## Problem to solve
For the data below, give again exactly the lines from the one containing "- Pyruvate +" through the one containing "- Glyceraldehyde3-phosphate <=>", both ends included, and no others.

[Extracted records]

Gut microbiome atlas model msp_0450: Glycolysis / Gluconeogenesis
Organism: Clostridiales bacterium UBA4224 (metagenomic species pangenome msp_0450)
22 reactions.
The model file names no subsystems; reactions are grouped by the subsystem or pathway that their identifiers have in BiGG, VMH, KEGG or MetaCyc.

- ATP + Oxaloacetate + H+ => ADP + CO2 + Phosphoenolpyruvate in the cytosol. ATP:oxaloacetate carboxy-lyase (transphosphorylating) (EC 4.1.1.49), no gene assigned.
- ADP + Phosphoenolpyruvate => ATP + Pyruvate in the cytosol. ATP:pyruvate O2-phosphotransferase (EC 2.7.1.40), no gene assigned.
- Pyruvate + TPP + H+ => CO2 + 2-Hydroxyethyl-ThPP in the cytosol. pyruvate:thiamin diphosphate acetaldehydetransferase (EC 1.2.4.1, 2.2.1.6, 4.1.1.1), no gene assigned.
- NADH + Pyruvate + H+ => NAD + L-Lactate in the cytosol. (S)-Lactate:NAD+ oxidoreductase (EC 1.1.1.27), no gene assigned.
- CoA + Pyruvate + 2 Oxidizedferredoxin => CO2 + Acetyl-CoA + 2 H+ + 2 Reducedferredoxin in the cytosol. pyruvate:ferredoxin 2-oxidoreductase (CoA-acetylating) (EC 1.2.7.1), no gene assigned.
- 2-Phospho-D-glycerate <=> H2O + Phosphoenolpyruvate in the cytosol. 2-Phospho-D-glycerate hydro-lyase (EC 4.2.1.11), no gene assigned.
- NADP + Ethanol <=> NADPH + H+ + Acetaldehyde in the cytosol. Ethanol:NADP+ oxidoreductase (EC 1.1.1.2, 1.1.1.71), no gene assigned.
- H2O + NAD + Acetaldehyde => NADH + Acetate + 2 H+ in the cytosol. Acetaldehyde:NAD+ oxidoreductase (EC 1.2.1.3, 1.2.1.5), no gene assigned.
- NAD + Ethanol <=> NADH + H+ + Acetaldehyde in the cytosol. Ethanol:NAD+ oxidoreductase (EC 1.1.1.1, 1.1.1.71), no gene assigned.
- Glucose-1-phosphate <=> D-glucose-6-phosphate in the cytosol. alpha-D-Glucose 1-phosphate 1,6-phosphomutase (EC 5.4.2.2, 5.4.2.5), no gene assigned.
- D-glucose-6-phosphate <=> beta-D-Glucose 6-phosphate in the cytosol. alpha-D-Glucose 6-phosphate ketol-isomerase (EC 5.1.3.15, 5.3.1.9), no gene assigned.
- beta-D-Glucose 6-phosphate <=> D-fructose-6-phosphate in the cytosol. beta-D-Glucose 6-phosphate ketol-isomerase (EC 5.3.1.9), no gene assigned.
- Glyceraldehyde3-phosphate <=> Glycerone-phosphate in the cytosol. D-Glyceraldehyde-3-phosphate ketol-isomerase (EC 5.3.1.1), no gene assigned.
- NAD + Phosphate + Glyceraldehyde3-phosphate <=> NADH + 1,3-Bisphospho-D-glycerate in the cytosol. D-Glyceraldehyde-3-phosphate:NAD+ oxidoreductase(phosphorylating) (EC 1.2.1.12, 1.2.1.13, 1.2.1.59), no gene assigned.
- NADP + Phosphate + Glyceraldehyde3-phosphate <=> NADPH + 1,3-Bisphospho-D-glycerate in the cytosol. D-Glyceraldehyde-3-phosphate:NADP+ oxidoreductase(phosphorylating) (EC 1.2.1.12, 1.2.1.13, 1.2.1.59), no gene assigned.
- ADP + 1,3-Bisphospho-D-glycerate => ATP + H+ + 3-Phosphoglycerate in the cytosol. ATP:3-phospho-D-glycerate 1-phosphotransferase (EC 2.7.2.3), no gene assigned.
- 2-Phospho-D-glycerate <=> 3-Phosphoglycerate in the cytosol. 2-Phospho-D-glycerate 2,3-phosphomutase (EC 5.4.2.1, 5.4.2.4), no gene assigned.
- D-Glucose <=> beta-D-Glucose in the cytosol. alpha-D-Glucose 1-epimerase (EC 5.1.3.3), no gene assigned.
- ATP + beta-D-Glucose => ADP + beta-D-Glucose 6-phosphate in the cytosol. ATP:D-glucose 6-phosphotransferase (EC 2.7.1.1, 2.7.1.2), no gene assigned.
- D-Glucose + H+ + Protein N-pros-phosphohistidine => D-glucose-6-phosphate + Protein histidine in the cytosol. Protein-N(pai)-phosphohistidine:sugar N(pai)-phosphotransferase (EC 2.7.1.69), no gene assigned.
- H+ + Salicin + Protein N-pros-phosphohistidine => Salicin-6P + Protein histidine in the cytosol. Protein-N(pai)-phosphohistidine:sugar N(pai)-phosphotransferase (EC 2.7.1.69), no gene assigned.
- H+ + Ursin + Protein N-pros-phosphohistidine => Arbutin-6P + Protein histidine in the cytosol. Protein-N(pai)-phosphohistidine:sugar N(pai)-phosphotransferase (EC 2.7.1.69), no gene assigned.
Dextrorphan O-Glucuronide beta-glucuronidase | Dextrorphan O-Glucuronide + H2O → Dextrorphan + D-glucuronate + H+ | cytosol | - | 344610.7.5265_56.peg | -
Efavirenz Glucuronide beta-glucuronidase | Efavirenz Glucuronide + H2O → Efavirenz + D-glucuronate + H+ | cytosol | - | 344610.7.5265_56.peg | -
Eltrombopag Glucuronide (M2) beta-glucuronidase | Eltrombopag Glucuronide (M2) + H2O → Eltrombopag + D-glucuronate + H+ | cytosol | - | 344610.7.5265_56.peg | -
Eltrombopag M4 (Glucuronide Conjugate) beta-glucuronidase | Eltrombopag M4 (Glucuronide Conjugate) + H2O → D-glucuronate + H+ + Sb_Y (Intermediate Of M4) | cytosol | - | 344610.7.5265_56.peg | -
Estradiol-17-glucuronide beta-glucuronidase | 17beta-estradiol 3-glucosiduronic acid + H2O → Estradiol c + D-glucuronate + H+ | cytosol | - | 344610.7.5265_56.peg | -
Estriol-16-glucuronide beta-glucuronidase | 16-Glucuronide-estriol + H2O → Estriol c + D-glucuronate + H+ | cytosol | - | 344610.7.5265_56.peg | -
Estrone-3-glucuronide beta-glucuronidase | estrone 3-glucosiduronic acid + H2O → Estrone cytosol + D-glucuronate + H+ | cytosol | - | 344610.7.5265_56.peg | -
Ezetimibe Glucuronide beta-glucuronidase | Ezetimibe Glucuronide + H2O → Ezetimibe + D-glucuronate | cytosol | - | 344610.7.5265_56.peg | -
fluvstatin-glucuronide beta-glucuronidase | fluvstatin-glucuronide + H2O → fluvastatin + D-glucuronate | cytosol | - | 344610.7.5265_56.peg | -
des-isopropyl-dihydro-fluvastatin-tetranor-glucuronide beta-glucuronidase | des-isopropyl-dihydro-fluvastatin-tetranor-glucuronide + H2O → des-isopropyl-dihydro-fluvastatin-tetranor + D-glucuronate | cytosol | - | 344610.7.5265_56.peg | -
Galantamine Glucuronide beta-glucuronidase | Galantamine Glucuronide + H2O → D-glucuronate + Galantamine | cytosol | - | 344610.7.5265_56.peg | -
Gemfibrozil 1-O-Beta-Glucuronide beta-glucuronidase | Gemfibrozil 1-O-Beta-Glucuronide + H2O → D-glucuronate + Gemfibrozil + H+ | cytosol | - | 344610.7.5265_56.peg | -
M3 Glucuronide beta-glucuronidase | M3 Glucuronide + H2O → D-glucuronate + Gemfibrozil M3 (Benzoic Acid Metabolite) + H+ | cytosol | - | 344610.7.5265_56.peg | -
M2 Glucuronide beta-glucuronidase | M2 Glucuronide + H2O → D-glucuronate + Gemfibrozil M2 (Benzyl Alcohol Metabolite) + H+ | cytosol | - | 344610.7.5265_56.peg | -
M1 Glucuronide beta-glucuronidase | M1 Glucuronide + H2O → D-glucuronate + Gemfibrozil M1 (4-Ring Hydroxylated Metabolite) + H+ | cytosol | - | 344610.7.5265_56.peg | -
glucuronide-thiomethyl-acetaminophen conjugate beta-glucuronidase | glucuronide-thiomethyl-acetaminophen conjugate + H2O → D-glucuronate + thiomethyl-conjugate-acetaminophen | cytosol | - | 344610.7.5265_56.peg | -
H+/K+ Gastric/Non-Gastric P-ATPase And ABC ATPase, periplasmatic | ATP [cytosol] + H2O [cytosol] + potassium [periplasm] → ADP [cytosol] + H+ [periplasm] + potassium [cytosol] + phosphate [cytosol] | several | 3.6.3.10, 3.6.3.12 | - | -
Hesperetin 3 7-Diglucuronide beta-glucuronidase | H2O + Hesperetin 3,7-Diglucuronide → D-glucuronate + Hesperetin 7-O-Glucuronide (Aglycone Of Hesperidin) | cytosol | - | 344610.7.5265_56.peg | -
Hesperetin 7-O-Glucuronide (Aglycone Of Hesperidin) beta-glucuronidase | H2O + Hesperetin 7-O-Glucuronide (Aglycone Of Hesperidin) → D-glucuronate + Hesperetin | cytosol | - | 344610.7.5265_56.peg | -
Hesperetin 3 7-Diglucuronide beta-glucuronidase | H2O + Hesperetin 3,7-Diglucuronide → D-glucuronate + Hesperetin 3-O-Glucuronide (Aglycone Of Hesperidin) | cytosol | - | 344610.7.5265_56.peg | -
Hesperetin 3-O-Glucuronide (Aglycone Of Hesperidin) beta-glucuronidase | H2O + Hesperetin 3-O-Glucuronide (Aglycone Of Hesperidin) → D-glucuronate + Hesperetin | cytosol | - | 344610.7.5265_56.peg | -
Hesperetin 3-O-Glucuronide 7-Sulfate beta-glucuronidase | H2O + Hesperetin 3-O-Glucuronide 7-Sulfate → D-glucuronate + H+ + Hesperetin 7-O-Sulfate | cytosol | - | 344610.7.5265_56.peg | -
Hesperetin 7-O-Glucuronide 3-Sulfate beta-glucuronidase | H2O + Hesperetin 7-O-Glucuronide 3-Sulfate → D-glucuronate + H+ + Hesperetin 3-O-Sulfate | cytosol | - | 344610.7.5265_56.peg | -
ibuprofen acyl glucuronide beta-glucuronidase | H2O + ibuprofen acyl glucuronide → D-glucuronate + H+ + ibuprofen-S | cytosol | - | 344610.7.5265_56.peg | -
Indomethacin Glucuronide beta-glucuronidase | H2O + Indomethacin Glucuronide → D-glucuronate + H+ + Indomethacin | cytosol | - | 344610.7.5265_56.peg | -
Indanyl Glucuronide M1 beta-glucuronidase | H2O + Indanyl Glucuronide M1 → D-glucuronate + H+ + Indinavir | cytosol | - | 344610.7.5265_56.peg | -
5-aminosalicylic acid acetylation | Acetyl-CoA + Isoniazid ⇌ N-Acetylisoniazid + CoA | cytosol | - | 344610.7.5137_48.peg | -
Isosorbide 5-Mononitrate 2-Beta-D-Glucuronide beta-glucuronidase | H2O + Isosorbide 5-Mononitrate 2-Beta-D-Glucuronide → D-glucuronate + Isosorbide 5-Mononitrate | cytosol | - | 344610.7.5265_56.peg | -
Ketoprofen Glucuronide beta-glucuronidase | H2O + Ketoprofen Glucuronide → D-glucuronate + H+ + Ketoprofen (2-(3-Benzoylphenyl)Propionic Acid) | cytosol | - | 344610.7.5265_56.peg | -
Losartan-N1-glucuronide beta-glucuronidase | H2O + Losartan-N1-glucuronide → D-glucuronate + H+ + Losartan | cytosol | - | 344610.7.5265_56.peg | -
Losartan-M4 (glucuronide derivative) beta-glucuronidase | H2O + Losartan-M4 (glucuronide derivative) → D-glucuronate + H+ + Losartan-E3174/ losartan-M6 | cytosol | - | 344610.7.5265_56.peg | -
Losartan-N2-glucuronide / Losartan-M7 beta-glucuronidase | H2O + Losartan-N2-glucuronide / Losartan-M7 → D-glucuronate + H+ + Losartan | cytosol | - | 344610.7.5265_56.peg | -
Midazolam-glucuronide beta-glucuronidase | H2O + Midazolam-Glucuronide → D-glucuronate + H+ + Midazolam | cytosol | - | 344610.7.5265_56.peg | -
Midazolam Glucuronide beta-glucuronidase | H2O + Midazolam Glucuronide → D-glucuronate + Midazolam | cytosol | - | 344610.7.5265_56.peg | -
Misonidazole Glucuronide beta-glucuronidase | H2O + Misonidazole Glucuronide → D-glucuronate + Misonidazole | cytosol | - | 344610.7.5265_56.peg | -
Morphine 3-Glucuronide beta-glucuronidase | H2O + Morphine 3-Glucuronide → D-glucuronate + H+ + Morphine | cytosol | - | 344610.7.5265_56.peg | -
Morphine 6-Glucuronide beta-glucuronidase | H2O + Morphine 6-Glucuronide → D-glucuronate + H+ + Morphine | cytosol | - | 344610.7.5265_56.peg | -
Metronidazole Beta-D-Glucuronide beta-glucuronidase | H2O + Metronidazole Beta-D-Glucuronide → D-glucuronate + Metronidazole | cytosol | - | 344610.7.5265_56.peg | -
Nisoldipine (M5) Glucuronide beta-glucuronidase | H2O + Nisoldipine (M5) Glucuronide → D-glucuronate + H+ + Nisoldipine (M5) | cytosol | - | 344610.7.5265_56.peg | -
Norverapamil Glucuronide beta-glucuronidase | H2O + H+ + Norverapamil Glucuronide → D-glucuronate + Norverapamil | cytosol | - | 344610.7.5265_56.peg | -
beta-glucuronidase reaction product export Norverapamil, periplasmatic | Norverapamil [cytosol] → Norverapamil [periplasm] | several | - | - | -
Nitrazepam Microbiota nitroreduction, periplasmatic | 3 H+ [periplasm] + 3 NADPH [cytosol] + Nitrazepam, Benzalin, Neozepam [periplasm] ⇌ 7-Amino Nitrozepam [periplasm] + 2 H2O [periplasm] + 3 NADP+ [cytosol] | several | - | - | -
N-Hydroxylated Phenacetin Glucuronide beta-glucuronidase | N-Hydroxylated Phenacetin Glucuronide + H2O → N-Hydroxylated Phenacetin + D-glucuronate | cytosol | - | 344610.7.5265_56.peg | -
O-Desmethylepigalantamine Glucuronide beta-glucuronidase | H2O + O-Desmethylepigalantamine Glucuronide → D-glucuronate + O-Desmethylepigalantamine | cytosol | - | 344610.7.5265_56.peg | -
O-Desmethylgalantamine Glucuronide beta-glucuronidase | H2O + O-Desmethylgalantamine Glucuronide → D-glucuronate + O-Desmethylgalantamine | cytosol | - | 344610.7.5265_56.peg | -
Etravarine Monohydroxylated Glucuronide (M7) beta-glucuronidase | H2O + Etravarine Monohydroxylated Glucuronide (M7) → D-glucuronate + H+ + Etravarine Monohydroxylated (M1, M2, M3) | cytosol | - | 344610.7.5265_56.peg | -
Phenobarbital O-Glucuronide beta-glucuronidase | H2O + Phenobarbital O-Glucuronide → D-glucuronate + P-Hydroxyphenobarbital | cytosol | - | 344610.7.5265_56.peg | -
3-(3-Hydroxyphenyl)Propionate Glucuronide beta-glucuronidase | H2O + 3-(3-Hydroxyphenyl)Propionate Glucuronide → D-glucuronate + p-hydroxyphenylpropionic acid | cytosol | - | 344610.7.5265_56.peg | -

## Result for this exercise
- Pyruvate + TPP + H+ => CO2 + 2-Hydroxyethyl-ThPP in the cytosol. pyruvate:thiamin diphosphate acetaldehydetransferase (EC 1.2.4.1, 2.2.1.6, 4.1.1.1), no gene assigned.
- NADH + Pyruvate + H+ => NAD + L-Lactate in the cytosol. (S)-Lactate:NAD+ oxidoreductase (EC 1.1.1.27), no gene assigned.
- CoA + Pyruvate + 2 Oxidizedferredoxin => CO2 + Acetyl-CoA + 2 H+ + 2 Reducedferredoxin in the cytosol. pyruvate:ferredoxin 2-oxidoreductase (CoA-acetylating) (EC 1.2.7.1), no gene assigned.
- 2-Phospho-D-glycerate <=> H2O + Phosphoenolpyruvate in the cytosol. 2-Phospho-D-glycerate hydro-lyase (EC 4.2.1.11), no gene assigned.
- NADP + Ethanol <=> NADPH + H+ + Acetaldehyde in the cytosol. Ethanol:NADP+ oxidoreductase (EC 1.1.1.2, 1.1.1.71), no gene assigned.
- H2O + NAD + Acetaldehyde => NADH + Acetate + 2 H+ in the cytosol. Acetaldehyde:NAD+ oxidoreductase (EC 1.2.1.3, 1.2.1.5), no gene assigned.
- NAD + Ethanol <=> NADH + H+ + Acetaldehyde in the cytosol. Ethanol:NAD+ oxidoreductase (EC 1.1.1.1, 1.1.1.71), no gene assigned.
- Glucose-1-phosphate <=> D-glucose-6-phosphate in the cytosol. alpha-D-Glucose 1-phosphate 1,6-phosphomutase (EC 5.4.2.2, 5.4.2.5), no gene assigned.
- D-glucose-6-phosphate <=> beta-D-Glucose 6-phosphate in the cytosol. alpha-D-Glucose 6-phosphate ketol-isomerase (EC 5.1.3.15, 5.3.1.9), no gene assigned.
- beta-D-Glucose 6-phosphate <=> D-fructose-6-phosphate in the cytosol. beta-D-Glucose 6-phosphate ketol-isomerase (EC 5.3.1.9), no gene assigned.
- Glyceraldehyde3-phosphate <=> Glycerone-phosphate in the cytosol. D-Glyceraldehyde-3-phosphate ketol-isomerase (EC 5.3.1.1), no gene assigned.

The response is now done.